So here’s a cool combination of fields: neuroscience and astrobiology. Let’s call it “cognitive astrobiology.”
What is cognitive astrobiology? It can take several forms. The first is figuring out how to communicate with extraterrestrial life. The SETI Institute, devoted to the search for extraterrestrial intelligence, has a resident psychologist on board, Douglas Vakoch, whose job it is to figure out what kinds of messages we should be broadcasting into space. And SETI has in the past funded research into dolphin communication, as detailed in psychologist Diana Reiss’s book The Dolphin in the Mirror, because what hope do we have of communicating with an extraterrestrial intelligence if we can’t even communicate with dolphins? I’m reminded of this scene from The Simpsons:
WIRED magazine just ran a piece about the difficulty of communicating with extraterrestrial intelligence, in light of this weekend’s premier of Ender’s Game. SETI’s assumption in the past has been that if we communicate in the “language of mathematics,” which we presume to be universal, an intelligent alien should be able to understand that the signal they’re getting is from another intelligent species (us). But some anthropologists and psychologists have pointed out that even mathematics and science are contingent upon how we have evolved to sense and interpret our surroundings. Another species might “objectively” describe the world in ways very foreign to us.

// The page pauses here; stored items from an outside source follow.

D-Amino acid metabolism - Pseudoalteromonas viridis
KEGG pathway pvb00470
Organism: Pseudoalteromonas viridis (Prokaryotes > Bacteria > other Gammaproteobacteria > Pseudoalteromonas)
Class: Metabolism > Metabolism of other amino acids

## Hydroxyproline degradation, trans-4-hydroxy-L-proline => 2-oxoglutarate (module M00948, complete in this genome)
1) Hydroxyproline <=> cis-4-Hydroxy-D-proline (R03296, EC 5.1.1.8). Catalysed by 4-hydroxyproline epimerase: J5X90_13155.
2) cis-4-Hydroxy-D-proline => 1-Pyrroline-4-hydroxy-2-carboxylate. cis-4-Hydroxy-D-proline + Acceptor <=> 1-Pyrroline-4-hydroxy-2-carboxylate + Reduced acceptor (R11428, EC 1.5.99.-). Catalysed by D-hydroxyproline dehydrogenase: J5X90_13145.
3) 1-Pyrroline-4-hydroxy-2-carboxylate => 2,5-Dioxopentanoate. 1-Pyrroline-4-hydroxy-2-carboxylate + H2O <=> 2,5-Dioxopentanoate + Ammonia (R02280, EC 3.5.4.22). Catalysed by 1-pyrroline-4-hydroxy-2-carboxylate deaminase: J5X90_13150.
4) 2,5-Dioxopentanoate => 2-Oxoglutarate. 2,5-Dioxopentanoate + NADP+ + H2O <=> 2-Oxoglutarate + NADPH + H+ (R00264, EC 1.2.1.26). Catalysed by 2,5-dioxopentanoate dehydrogenase: J5X90_13160.

## Further reactions
- L-Arginine <=> D-Arginine (R00567, EC 5.1.1.10). Catalysed by amino-acid racemase: J5X90_20760.
- L-Alanine <=> D-Alanine (R00401, EC 5.1.1.1). Catalysed by alanine racemase: alr (J5X90_06915).
- D-Alanine => D-Alanyl-D-alanine. ATP + 2 D-Alanine <=> ADP + Orthophosphate + D-Alanyl-D-alanine (R01150, EC 6.3.2.4). Catalysed by D-alanine-D-alanine ligase: J5X90_03465.
- L-Glutamine <=> D-Glutamine (R00579, EC 5.1.1.10). Catalysed by amino-acid racemase: J5X90_20760.
- D-Glutamine => D-Glutamate. D-Glutamine + H2O <=> D-Glutamate + Ammonia (R01579, EC 3.5.1.2). Catalysed by glutaminase: glsB (J5X90_09035).
- D-Glutamate => UDP-N-acetylmuramoyl-L-alanyl-D-glutamate. ATP + UDP-N-acetylmuramoyl-L-alanine + D-Glutamate <=> ADP + Orthophosphate + UDP-N-acetylmuramoyl-L-alanyl-D-glutamate (R02783, EC 6.3.2.9). Catalysed by UDP-N-acetylmuramoylalanine--D-glutamate ligase: murD (J5X90_03485).
- D-Glutamate => N-Acetyl-D-glutamate. D-Glutamate + Acetyl-CoA <=> N-Acetyl-D-glutamate + CoA (R13096, EC 2.3.1.-). Catalysed by D-glutamate N-acetyltransferase: J5X90_07490.
- L-Glutamate <=> D-Glutamate (R00260, EC 5.1.1.3). Catalysed by glutamate racemase: J5X90_07370.
- L-Serine <=> D-Serine (R00589, EC 5.1.1.10). Catalysed by amino-acid racemase: J5X90_20760.
- L-Ornithine <=> D-Ornithine (R00672, EC 5.1.1.10). Catalysed by amino-acid racemase: J5X90_20760.
- L-Cysteine <=> D-Cysteine (R00903, EC 5.1.1.10). Catalysed by amino-acid racemase: J5X90_20760.
- L-Proline <=> D-Proline (R01255, EC 5.1.1.4). Catalysed by proline racemase: J5X90_17040.
- LL-2,6-Diaminoheptanedioate <=> meso-2,6-Diaminoheptanedioate (R02735, EC 5.1.1.7). Catalysed by diaminopimelate epimerase: dapF (J5X90_06060).
- meso-2,6-Diaminoheptanedioate => L-Lysine. meso-2,6-Diaminoheptanedioate <=> L-Lysine + CO2 (R00451, EC 4.1.1.20). Catalysed by diaminopimelate decarboxylase: J5X90_03985, lysA (J5X90_06065).
- L-Lysine <=> D-Lysine (R00460, EC 5.1.1.10). Catalysed by amino-acid racemase: J5X90_20760.

## Compounds on the map
Pyruvate; L-Glutamate; 2-Oxoglutarate; Oxaloacetate; Glycine; L-Alanine; L-Lysine; L-Aspartate; L-Arginine; L-Glutamine; L-Serine; L-Methionine; L-Ornithine; L-Phenylalanine; Acetaldehyde; L-Cysteine; D-Alanine; Putrescine; L-Histidine; L-Proline; Phenylpyruvate; L-Threonine; D-Glutamate; D-Aspartate; 5-Aminopentanoate; 2,5-Dioxopentanoate; D-Ornithine; N-Acetyl-L-glutamate; LL-2,6-Diaminoheptanedioate; meso-2,6-Diaminoheptanedioate; UDP-N-acetylmuramoyl-L-alanyl-D-glutamate; D-Lysine; D-Serine; D-Proline; D-Arginine; D-Cysteine; D-Glutamine; D-Threonine; D-Methionine; D-Alanyl-D-alanine; 5-Amino-2-oxopentanoic acid; Hydroxyproline; 4-Methylthio-2-oxobutanoic acid; Bacitracin; Cadaverine; D-Lombricine; 5-Oxo-D-proline; D-Phenylalanine; N-Phospho-D-lombricine; 6-Amino-2-oxohexanoate; 2-Amino-4-oxopentanoic acid; cis-4-Hydroxy-D-proline; 1-Pyrroline-2-carboxylate; 5-Guanidino-2-oxopentanoate; 5-D-Glutamyl-D-glutamyl-peptide; (2R,4S)-2,4-Diaminopentanoate; O-D-Alanyl-poly(ribitol phosphate); 1-Pyrroline-4-hydroxy-2-carboxylate; D-Alanyl-alanyl-poly(glycerolphosphate); (2R,5S)-2,5-Diaminohexanoate; N-Acetyl-D-phenylalanine; 2-Amino-5-oxohexanoate; Linatine; 2-Oxo-4-hydroxy-5-aminovalerate; Pyrrole-2-carboxylate; D-Histidine; Staphylopine; (2S)-2-Amino-4-{[(1R)-1-carboxy-2-(1H-imidazol-4-yl)ethyl]amino}butanoate; N-Acetyl-D-glutamate

## Modules complete in this genome
- Hydroxyproline degradation, trans-4-hydroxy-L-proline => 2-oxoglutarate (M00948)

## Related pathways
- Glycolysis / Gluconeogenesis; Citrate cycle (TCA cycle); Alanine, aspartate and glutamate metabolism; Glycine, serine and threonine metabolism; Cysteine and methionine metabolism; Lysine biosynthesis; Lysine degradation; Arginine and proline metabolism; Histidine metabolism; Phenylalanine metabolism; Peptidoglycan biosynthesis; Pyruvate metabolism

Another form cognitive astrobiology can take is studying the effects of space travel on human psychology. Think of Counselor Troi from Star Trek (resident psychologist/therapist/empath aboard the Enterprise). Douglas Vakoch of SETI is again at the forefront of this sort of research. He has edited a book titled Psychology of Space Exploration (made available by NASA for free as a PDF). One important line of research into the psychological effects of space travel was borne out of the increasing diversity of contemporary astronaut crews: whereas space missions of the Cold War era were made up of men of the same nationality, contemporary missions are made up of both men and women from different countries. What effects does this diversity have on group cohesion in space? Though we might expect that diversity could lead to conflict, research detailed in Vakoch’s book indicates that people in a simulation of a two-day orbital flight actually form close bonds after living together in close quarters. Other research indicates that the mere act of looking at the Earth from space increases wellbeing.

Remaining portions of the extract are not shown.